== ACTIVITY ==
Among the lines of data below, reproduce only those from the one with "Step 9: D-Glycerate" through the one with "L-Glutamate => L-Glutamine.", exactly as they stand, both ends included.

== DATASET EXTRACT ==
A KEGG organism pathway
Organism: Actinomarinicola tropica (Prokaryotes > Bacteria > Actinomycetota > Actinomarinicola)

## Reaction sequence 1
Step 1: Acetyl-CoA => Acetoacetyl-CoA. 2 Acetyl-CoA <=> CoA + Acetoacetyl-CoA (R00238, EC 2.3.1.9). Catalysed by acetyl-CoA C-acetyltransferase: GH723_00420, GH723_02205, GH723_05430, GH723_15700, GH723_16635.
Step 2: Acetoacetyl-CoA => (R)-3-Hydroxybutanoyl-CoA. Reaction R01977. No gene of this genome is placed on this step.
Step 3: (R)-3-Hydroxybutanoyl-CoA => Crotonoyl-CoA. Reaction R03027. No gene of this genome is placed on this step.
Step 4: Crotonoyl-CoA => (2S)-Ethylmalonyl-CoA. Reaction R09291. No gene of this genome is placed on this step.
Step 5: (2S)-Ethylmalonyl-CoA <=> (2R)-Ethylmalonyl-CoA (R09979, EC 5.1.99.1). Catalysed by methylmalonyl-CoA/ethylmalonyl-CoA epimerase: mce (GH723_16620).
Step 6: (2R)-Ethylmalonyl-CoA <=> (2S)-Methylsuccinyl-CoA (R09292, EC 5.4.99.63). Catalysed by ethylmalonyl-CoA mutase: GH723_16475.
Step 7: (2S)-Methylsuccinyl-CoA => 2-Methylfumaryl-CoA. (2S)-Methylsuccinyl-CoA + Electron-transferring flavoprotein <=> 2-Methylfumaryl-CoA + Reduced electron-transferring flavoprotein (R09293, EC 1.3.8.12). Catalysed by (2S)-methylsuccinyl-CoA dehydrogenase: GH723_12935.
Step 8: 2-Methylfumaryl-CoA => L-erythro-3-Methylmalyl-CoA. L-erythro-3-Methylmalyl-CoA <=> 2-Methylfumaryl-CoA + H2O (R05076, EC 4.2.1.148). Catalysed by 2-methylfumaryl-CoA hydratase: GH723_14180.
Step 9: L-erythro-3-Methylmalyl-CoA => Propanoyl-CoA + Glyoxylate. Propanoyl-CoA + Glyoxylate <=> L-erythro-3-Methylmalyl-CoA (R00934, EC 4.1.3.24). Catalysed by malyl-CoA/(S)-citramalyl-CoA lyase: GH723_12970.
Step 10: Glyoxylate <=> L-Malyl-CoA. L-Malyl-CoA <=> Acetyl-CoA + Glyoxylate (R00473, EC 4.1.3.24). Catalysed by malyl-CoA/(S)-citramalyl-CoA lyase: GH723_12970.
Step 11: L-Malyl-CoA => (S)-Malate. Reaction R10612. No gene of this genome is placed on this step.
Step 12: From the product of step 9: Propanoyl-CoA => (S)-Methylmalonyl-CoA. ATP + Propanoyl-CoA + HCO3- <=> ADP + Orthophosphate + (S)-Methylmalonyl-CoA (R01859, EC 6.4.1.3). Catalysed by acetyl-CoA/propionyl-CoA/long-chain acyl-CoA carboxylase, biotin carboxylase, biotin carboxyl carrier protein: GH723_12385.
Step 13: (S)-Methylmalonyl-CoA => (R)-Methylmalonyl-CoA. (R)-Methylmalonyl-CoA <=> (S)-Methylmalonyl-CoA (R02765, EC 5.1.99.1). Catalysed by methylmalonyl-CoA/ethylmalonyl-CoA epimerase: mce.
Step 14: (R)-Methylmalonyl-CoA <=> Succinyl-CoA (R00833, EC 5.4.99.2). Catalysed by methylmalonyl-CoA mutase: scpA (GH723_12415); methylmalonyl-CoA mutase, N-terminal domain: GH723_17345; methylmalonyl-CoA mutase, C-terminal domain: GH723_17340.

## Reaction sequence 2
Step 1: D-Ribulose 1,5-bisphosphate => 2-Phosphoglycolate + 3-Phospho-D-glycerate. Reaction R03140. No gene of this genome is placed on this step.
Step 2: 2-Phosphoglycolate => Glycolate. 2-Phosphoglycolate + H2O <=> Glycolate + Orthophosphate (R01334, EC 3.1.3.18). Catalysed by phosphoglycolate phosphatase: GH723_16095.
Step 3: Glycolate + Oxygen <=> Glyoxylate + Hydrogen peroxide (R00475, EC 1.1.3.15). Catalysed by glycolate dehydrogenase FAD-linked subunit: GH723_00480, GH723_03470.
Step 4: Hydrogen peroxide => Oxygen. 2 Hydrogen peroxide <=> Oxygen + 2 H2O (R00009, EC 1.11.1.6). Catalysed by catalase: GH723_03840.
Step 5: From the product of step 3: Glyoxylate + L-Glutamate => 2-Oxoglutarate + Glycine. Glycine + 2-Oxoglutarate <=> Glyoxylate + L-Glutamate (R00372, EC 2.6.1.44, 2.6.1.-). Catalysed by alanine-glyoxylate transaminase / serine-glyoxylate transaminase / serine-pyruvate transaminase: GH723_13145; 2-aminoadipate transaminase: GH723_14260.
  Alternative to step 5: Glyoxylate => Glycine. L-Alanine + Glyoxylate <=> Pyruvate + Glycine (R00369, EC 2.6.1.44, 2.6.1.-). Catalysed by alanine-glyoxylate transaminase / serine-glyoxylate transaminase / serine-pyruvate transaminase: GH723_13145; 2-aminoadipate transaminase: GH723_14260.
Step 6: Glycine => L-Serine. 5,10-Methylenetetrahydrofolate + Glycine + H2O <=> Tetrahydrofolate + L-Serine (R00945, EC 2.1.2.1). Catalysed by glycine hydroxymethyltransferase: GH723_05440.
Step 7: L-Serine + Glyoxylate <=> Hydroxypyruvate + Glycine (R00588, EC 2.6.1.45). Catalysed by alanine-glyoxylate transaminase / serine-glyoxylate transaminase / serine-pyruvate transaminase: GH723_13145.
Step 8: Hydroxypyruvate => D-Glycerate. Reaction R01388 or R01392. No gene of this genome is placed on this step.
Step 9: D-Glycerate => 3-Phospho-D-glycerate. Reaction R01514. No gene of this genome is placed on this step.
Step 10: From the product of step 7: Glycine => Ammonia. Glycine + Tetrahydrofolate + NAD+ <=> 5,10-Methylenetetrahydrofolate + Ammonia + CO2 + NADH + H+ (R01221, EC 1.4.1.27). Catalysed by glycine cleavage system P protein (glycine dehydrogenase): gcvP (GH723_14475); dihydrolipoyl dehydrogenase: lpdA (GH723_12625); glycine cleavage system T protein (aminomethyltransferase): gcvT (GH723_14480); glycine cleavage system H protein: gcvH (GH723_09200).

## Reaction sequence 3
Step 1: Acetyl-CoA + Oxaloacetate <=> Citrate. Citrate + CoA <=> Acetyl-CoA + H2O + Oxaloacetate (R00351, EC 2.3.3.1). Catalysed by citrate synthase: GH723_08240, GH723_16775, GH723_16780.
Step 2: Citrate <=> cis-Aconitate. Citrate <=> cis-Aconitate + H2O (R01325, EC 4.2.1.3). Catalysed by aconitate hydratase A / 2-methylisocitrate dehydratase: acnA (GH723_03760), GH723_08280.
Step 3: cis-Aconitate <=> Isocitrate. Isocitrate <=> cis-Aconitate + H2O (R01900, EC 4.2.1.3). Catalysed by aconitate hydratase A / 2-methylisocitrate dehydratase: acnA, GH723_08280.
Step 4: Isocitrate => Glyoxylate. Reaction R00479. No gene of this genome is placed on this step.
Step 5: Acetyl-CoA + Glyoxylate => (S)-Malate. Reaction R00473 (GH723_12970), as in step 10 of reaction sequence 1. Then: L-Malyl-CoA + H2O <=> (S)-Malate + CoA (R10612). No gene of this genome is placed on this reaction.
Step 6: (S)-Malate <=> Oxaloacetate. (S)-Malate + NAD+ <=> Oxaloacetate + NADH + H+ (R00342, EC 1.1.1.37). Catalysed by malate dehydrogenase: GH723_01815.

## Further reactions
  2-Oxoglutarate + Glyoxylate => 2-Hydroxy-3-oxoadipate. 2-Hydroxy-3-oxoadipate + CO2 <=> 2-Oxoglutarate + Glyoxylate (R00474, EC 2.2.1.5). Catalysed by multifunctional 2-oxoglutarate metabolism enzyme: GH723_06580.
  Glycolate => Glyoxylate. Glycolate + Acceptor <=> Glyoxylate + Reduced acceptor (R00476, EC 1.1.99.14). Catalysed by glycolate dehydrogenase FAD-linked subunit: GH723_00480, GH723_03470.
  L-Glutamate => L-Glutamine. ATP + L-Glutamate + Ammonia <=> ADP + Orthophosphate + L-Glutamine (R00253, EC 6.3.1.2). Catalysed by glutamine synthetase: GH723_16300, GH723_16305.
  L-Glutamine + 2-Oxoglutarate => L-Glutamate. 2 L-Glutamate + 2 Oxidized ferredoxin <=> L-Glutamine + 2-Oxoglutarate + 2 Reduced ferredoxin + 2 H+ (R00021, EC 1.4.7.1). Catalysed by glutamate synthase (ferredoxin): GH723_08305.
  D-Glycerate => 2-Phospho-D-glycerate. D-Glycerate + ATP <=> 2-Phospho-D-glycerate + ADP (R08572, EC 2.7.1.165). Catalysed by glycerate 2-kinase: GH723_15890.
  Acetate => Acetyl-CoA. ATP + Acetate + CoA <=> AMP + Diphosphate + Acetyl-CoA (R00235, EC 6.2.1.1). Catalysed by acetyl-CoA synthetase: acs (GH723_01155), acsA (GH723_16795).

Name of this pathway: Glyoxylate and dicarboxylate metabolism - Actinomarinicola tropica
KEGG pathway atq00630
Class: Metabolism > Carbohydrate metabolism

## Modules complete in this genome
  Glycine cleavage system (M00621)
* * *
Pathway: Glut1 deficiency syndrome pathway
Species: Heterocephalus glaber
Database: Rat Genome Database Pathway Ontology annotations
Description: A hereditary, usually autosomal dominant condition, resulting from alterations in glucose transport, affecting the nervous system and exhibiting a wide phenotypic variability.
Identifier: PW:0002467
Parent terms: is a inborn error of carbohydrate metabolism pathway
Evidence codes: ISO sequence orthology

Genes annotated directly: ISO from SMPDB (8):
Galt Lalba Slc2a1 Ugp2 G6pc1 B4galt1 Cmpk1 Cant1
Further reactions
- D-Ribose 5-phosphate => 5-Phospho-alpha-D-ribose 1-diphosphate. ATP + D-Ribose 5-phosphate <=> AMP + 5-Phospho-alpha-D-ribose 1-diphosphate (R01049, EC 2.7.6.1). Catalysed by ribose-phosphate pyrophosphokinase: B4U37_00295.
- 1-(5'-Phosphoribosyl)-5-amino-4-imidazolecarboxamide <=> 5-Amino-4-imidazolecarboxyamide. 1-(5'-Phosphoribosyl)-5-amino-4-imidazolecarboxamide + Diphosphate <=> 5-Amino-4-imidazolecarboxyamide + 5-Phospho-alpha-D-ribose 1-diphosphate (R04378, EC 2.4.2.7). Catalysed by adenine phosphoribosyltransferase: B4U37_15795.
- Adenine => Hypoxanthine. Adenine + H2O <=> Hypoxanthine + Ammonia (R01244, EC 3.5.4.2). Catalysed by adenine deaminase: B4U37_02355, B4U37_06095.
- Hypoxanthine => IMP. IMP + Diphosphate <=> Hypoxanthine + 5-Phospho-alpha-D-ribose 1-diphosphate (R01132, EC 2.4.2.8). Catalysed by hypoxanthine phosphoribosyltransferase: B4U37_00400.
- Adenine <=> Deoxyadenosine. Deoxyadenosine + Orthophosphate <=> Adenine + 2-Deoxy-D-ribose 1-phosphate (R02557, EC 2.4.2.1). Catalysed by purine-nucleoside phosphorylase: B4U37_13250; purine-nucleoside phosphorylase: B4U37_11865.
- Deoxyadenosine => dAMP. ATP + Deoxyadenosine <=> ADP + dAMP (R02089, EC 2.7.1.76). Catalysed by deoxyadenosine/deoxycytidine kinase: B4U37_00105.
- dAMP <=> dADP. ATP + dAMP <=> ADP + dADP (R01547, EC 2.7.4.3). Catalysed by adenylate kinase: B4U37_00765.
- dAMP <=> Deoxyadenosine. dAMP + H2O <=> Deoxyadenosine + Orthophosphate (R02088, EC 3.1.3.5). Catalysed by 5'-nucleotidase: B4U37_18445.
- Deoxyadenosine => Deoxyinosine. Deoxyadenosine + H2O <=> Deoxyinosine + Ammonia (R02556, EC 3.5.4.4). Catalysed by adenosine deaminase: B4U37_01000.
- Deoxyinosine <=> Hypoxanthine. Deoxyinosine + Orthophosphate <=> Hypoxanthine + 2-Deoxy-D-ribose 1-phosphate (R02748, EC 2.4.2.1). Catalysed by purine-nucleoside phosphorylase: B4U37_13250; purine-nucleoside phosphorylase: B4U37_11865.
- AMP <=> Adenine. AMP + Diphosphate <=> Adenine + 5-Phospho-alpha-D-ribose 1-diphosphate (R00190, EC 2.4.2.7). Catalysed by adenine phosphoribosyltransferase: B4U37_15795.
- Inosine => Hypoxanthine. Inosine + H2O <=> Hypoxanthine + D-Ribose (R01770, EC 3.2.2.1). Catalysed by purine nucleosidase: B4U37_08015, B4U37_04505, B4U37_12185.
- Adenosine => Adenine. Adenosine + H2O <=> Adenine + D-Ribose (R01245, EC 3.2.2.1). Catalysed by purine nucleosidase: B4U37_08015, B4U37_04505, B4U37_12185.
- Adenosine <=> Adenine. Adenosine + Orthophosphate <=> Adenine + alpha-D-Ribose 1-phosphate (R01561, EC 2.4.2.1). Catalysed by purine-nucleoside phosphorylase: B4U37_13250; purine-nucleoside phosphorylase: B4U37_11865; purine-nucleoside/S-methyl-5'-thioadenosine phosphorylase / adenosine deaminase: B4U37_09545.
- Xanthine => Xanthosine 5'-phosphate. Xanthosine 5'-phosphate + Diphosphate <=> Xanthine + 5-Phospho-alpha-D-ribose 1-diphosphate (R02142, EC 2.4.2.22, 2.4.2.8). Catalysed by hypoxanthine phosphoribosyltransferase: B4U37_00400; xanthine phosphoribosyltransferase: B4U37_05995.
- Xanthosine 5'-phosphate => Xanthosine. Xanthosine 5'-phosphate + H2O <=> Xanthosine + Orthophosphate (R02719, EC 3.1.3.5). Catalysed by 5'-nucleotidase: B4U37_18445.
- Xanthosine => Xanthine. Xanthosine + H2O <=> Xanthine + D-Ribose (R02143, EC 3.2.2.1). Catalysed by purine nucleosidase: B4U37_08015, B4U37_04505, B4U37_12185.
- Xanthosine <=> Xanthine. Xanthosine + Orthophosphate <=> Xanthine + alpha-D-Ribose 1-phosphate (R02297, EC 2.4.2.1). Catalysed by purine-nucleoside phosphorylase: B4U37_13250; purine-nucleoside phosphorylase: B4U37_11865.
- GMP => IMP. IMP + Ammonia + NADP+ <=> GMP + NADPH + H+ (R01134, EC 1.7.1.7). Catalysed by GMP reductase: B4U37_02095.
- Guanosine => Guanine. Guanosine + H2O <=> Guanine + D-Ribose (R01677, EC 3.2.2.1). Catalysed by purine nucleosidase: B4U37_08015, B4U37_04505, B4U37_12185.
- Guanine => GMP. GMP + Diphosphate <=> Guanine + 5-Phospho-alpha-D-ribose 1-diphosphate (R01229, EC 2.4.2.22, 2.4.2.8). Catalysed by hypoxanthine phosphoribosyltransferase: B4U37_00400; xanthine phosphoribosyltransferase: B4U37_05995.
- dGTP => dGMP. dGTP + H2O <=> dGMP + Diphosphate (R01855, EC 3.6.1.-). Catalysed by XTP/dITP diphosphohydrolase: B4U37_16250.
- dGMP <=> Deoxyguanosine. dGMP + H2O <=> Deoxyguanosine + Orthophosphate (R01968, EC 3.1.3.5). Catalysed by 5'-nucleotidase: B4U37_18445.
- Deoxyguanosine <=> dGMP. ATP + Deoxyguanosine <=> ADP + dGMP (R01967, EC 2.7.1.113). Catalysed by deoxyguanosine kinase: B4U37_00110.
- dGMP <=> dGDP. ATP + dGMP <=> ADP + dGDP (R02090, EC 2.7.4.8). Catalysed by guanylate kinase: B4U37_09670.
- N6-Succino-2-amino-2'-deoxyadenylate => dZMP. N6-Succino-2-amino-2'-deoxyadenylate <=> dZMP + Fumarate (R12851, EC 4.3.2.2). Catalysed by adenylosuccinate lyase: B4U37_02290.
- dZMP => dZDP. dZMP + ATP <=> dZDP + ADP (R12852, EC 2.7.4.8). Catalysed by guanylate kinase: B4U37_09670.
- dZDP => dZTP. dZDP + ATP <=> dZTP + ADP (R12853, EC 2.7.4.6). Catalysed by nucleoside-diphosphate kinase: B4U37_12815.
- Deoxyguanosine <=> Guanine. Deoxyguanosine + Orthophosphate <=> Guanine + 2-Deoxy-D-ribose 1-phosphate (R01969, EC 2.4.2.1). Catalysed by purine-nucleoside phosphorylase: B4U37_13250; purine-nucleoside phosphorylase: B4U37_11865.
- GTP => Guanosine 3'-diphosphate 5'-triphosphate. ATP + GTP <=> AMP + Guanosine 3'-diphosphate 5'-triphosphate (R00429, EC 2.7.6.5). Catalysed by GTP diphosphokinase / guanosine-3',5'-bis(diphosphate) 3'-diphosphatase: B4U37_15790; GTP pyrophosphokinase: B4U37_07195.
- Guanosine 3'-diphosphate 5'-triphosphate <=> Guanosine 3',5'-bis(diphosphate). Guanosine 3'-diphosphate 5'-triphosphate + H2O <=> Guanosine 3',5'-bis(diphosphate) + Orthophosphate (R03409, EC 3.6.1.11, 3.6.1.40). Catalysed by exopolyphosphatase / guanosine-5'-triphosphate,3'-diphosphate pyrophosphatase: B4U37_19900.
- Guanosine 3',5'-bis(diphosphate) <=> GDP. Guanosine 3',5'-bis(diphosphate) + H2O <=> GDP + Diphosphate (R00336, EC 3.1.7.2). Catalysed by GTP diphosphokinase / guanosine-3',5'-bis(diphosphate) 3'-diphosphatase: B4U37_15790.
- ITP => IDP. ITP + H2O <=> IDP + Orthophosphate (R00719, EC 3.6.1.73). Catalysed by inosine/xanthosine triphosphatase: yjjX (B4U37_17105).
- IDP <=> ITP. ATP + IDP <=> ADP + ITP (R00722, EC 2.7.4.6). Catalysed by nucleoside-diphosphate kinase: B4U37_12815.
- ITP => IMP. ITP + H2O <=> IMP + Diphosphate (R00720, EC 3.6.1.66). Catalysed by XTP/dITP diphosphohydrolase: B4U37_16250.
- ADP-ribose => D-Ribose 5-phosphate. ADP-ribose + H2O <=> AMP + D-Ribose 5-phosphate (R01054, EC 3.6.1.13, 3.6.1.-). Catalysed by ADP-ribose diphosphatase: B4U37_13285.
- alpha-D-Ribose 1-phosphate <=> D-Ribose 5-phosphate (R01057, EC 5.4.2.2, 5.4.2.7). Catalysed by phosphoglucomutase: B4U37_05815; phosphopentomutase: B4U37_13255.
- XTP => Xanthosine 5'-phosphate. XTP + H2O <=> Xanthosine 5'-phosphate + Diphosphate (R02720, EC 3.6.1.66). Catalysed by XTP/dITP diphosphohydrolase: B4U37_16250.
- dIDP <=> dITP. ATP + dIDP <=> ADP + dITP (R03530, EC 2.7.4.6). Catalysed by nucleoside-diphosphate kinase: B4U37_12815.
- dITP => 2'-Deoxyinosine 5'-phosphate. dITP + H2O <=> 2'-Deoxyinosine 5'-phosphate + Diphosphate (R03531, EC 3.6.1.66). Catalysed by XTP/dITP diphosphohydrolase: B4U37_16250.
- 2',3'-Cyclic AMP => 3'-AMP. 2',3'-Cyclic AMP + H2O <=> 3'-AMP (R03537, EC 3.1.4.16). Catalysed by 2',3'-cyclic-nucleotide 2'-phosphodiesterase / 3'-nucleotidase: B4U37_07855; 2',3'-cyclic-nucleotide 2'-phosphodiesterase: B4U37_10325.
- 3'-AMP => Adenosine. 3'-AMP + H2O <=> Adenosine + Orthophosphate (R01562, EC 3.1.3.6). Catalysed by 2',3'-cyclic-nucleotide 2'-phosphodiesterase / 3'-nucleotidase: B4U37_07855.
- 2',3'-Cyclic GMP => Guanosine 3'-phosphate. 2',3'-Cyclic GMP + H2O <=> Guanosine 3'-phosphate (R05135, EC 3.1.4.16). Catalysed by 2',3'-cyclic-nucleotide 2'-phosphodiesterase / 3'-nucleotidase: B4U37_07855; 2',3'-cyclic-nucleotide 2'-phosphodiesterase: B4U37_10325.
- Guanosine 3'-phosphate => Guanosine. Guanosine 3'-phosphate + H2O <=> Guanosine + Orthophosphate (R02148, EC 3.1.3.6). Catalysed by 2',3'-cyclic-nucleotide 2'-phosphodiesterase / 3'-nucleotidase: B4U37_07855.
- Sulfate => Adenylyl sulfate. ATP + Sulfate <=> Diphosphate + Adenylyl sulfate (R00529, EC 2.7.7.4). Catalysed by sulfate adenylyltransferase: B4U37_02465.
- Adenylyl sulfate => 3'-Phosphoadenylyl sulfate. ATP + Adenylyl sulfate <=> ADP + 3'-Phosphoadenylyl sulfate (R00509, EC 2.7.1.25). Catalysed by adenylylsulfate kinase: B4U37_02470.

== RESULT OF THE EXERCISE ==
Step 9: D-Glycerate => 3-Phospho-D-glycerate. Reaction R01514. No gene of this genome is placed on this step.
Step 10: From the product of step 7: Glycine => Ammonia. Glycine + Tetrahydrofolate + NAD+ <=> 5,10-Methylenetetrahydrofolate + Ammonia + CO2 + NADH + H+ (R01221, EC 1.4.1.27). Catalysed by glycine cleavage system P protein (glycine dehydrogenase): gcvP (GH723_14475); dihydrolipoyl dehydrogenase: lpdA (GH723_12625); glycine cleavage system T protein (aminomethyltransferase): gcvT (GH723_14480); glycine cleavage system H protein: gcvH (GH723_09200).

## Reaction sequence 3
Step 1: Acetyl-CoA + Oxaloacetate <=> Citrate. Citrate + CoA <=> Acetyl-CoA + H2O + Oxaloacetate (R00351, EC 2.3.3.1). Catalysed by citrate synthase: GH723_08240, GH723_16775, GH723_16780.
Step 2: Citrate <=> cis-Aconitate. Citrate <=> cis-Aconitate + H2O (R01325, EC 4.2.1.3). Catalysed by aconitate hydratase A / 2-methylisocitrate dehydratase: acnA (GH723_03760), GH723_08280.
Step 3: cis-Aconitate <=> Isocitrate. Isocitrate <=> cis-Aconitate + H2O (R01900, EC 4.2.1.3). Catalysed by aconitate hydratase A / 2-methylisocitrate dehydratase: acnA, GH723_08280.
Step 4: Isocitrate => Glyoxylate. Reaction R00479. No gene of this genome is placed on this step.
Step 5: Acetyl-CoA + Glyoxylate => (S)-Malate. Reaction R00473 (GH723_12970), as in step 10 of reaction sequence 1. Then: L-Malyl-CoA + H2O <=> (S)-Malate + CoA (R10612). No gene of this genome is placed on this reaction.
Step 6: (S)-Malate <=> Oxaloacetate. (S)-Malate + NAD+ <=> Oxaloacetate + NADH + H+ (R00342, EC 1.1.1.37). Catalysed by malate dehydrogenase: GH723_01815.

## Further reactions
  2-Oxoglutarate + Glyoxylate => 2-Hydroxy-3-oxoadipate. 2-Hydroxy-3-oxoadipate + CO2 <=> 2-Oxoglutarate + Glyoxylate (R00474, EC 2.2.1.5). Catalysed by multifunctional 2-oxoglutarate metabolism enzyme: GH723_06580.
  Glycolate => Glyoxylate. Glycolate + Acceptor <=> Glyoxylate + Reduced acceptor (R00476, EC 1.1.99.14). Catalysed by glycolate dehydrogenase FAD-linked subunit: GH723_00480, GH723_03470.
  L-Glutamate => L-Glutamine. ATP + L-Glutamate + Ammonia <=> ADP + Orthophosphate + L-Glutamine (R00253, EC 6.3.1.2). Catalysed by glutamine synthetase: GH723_16300, GH723_16305.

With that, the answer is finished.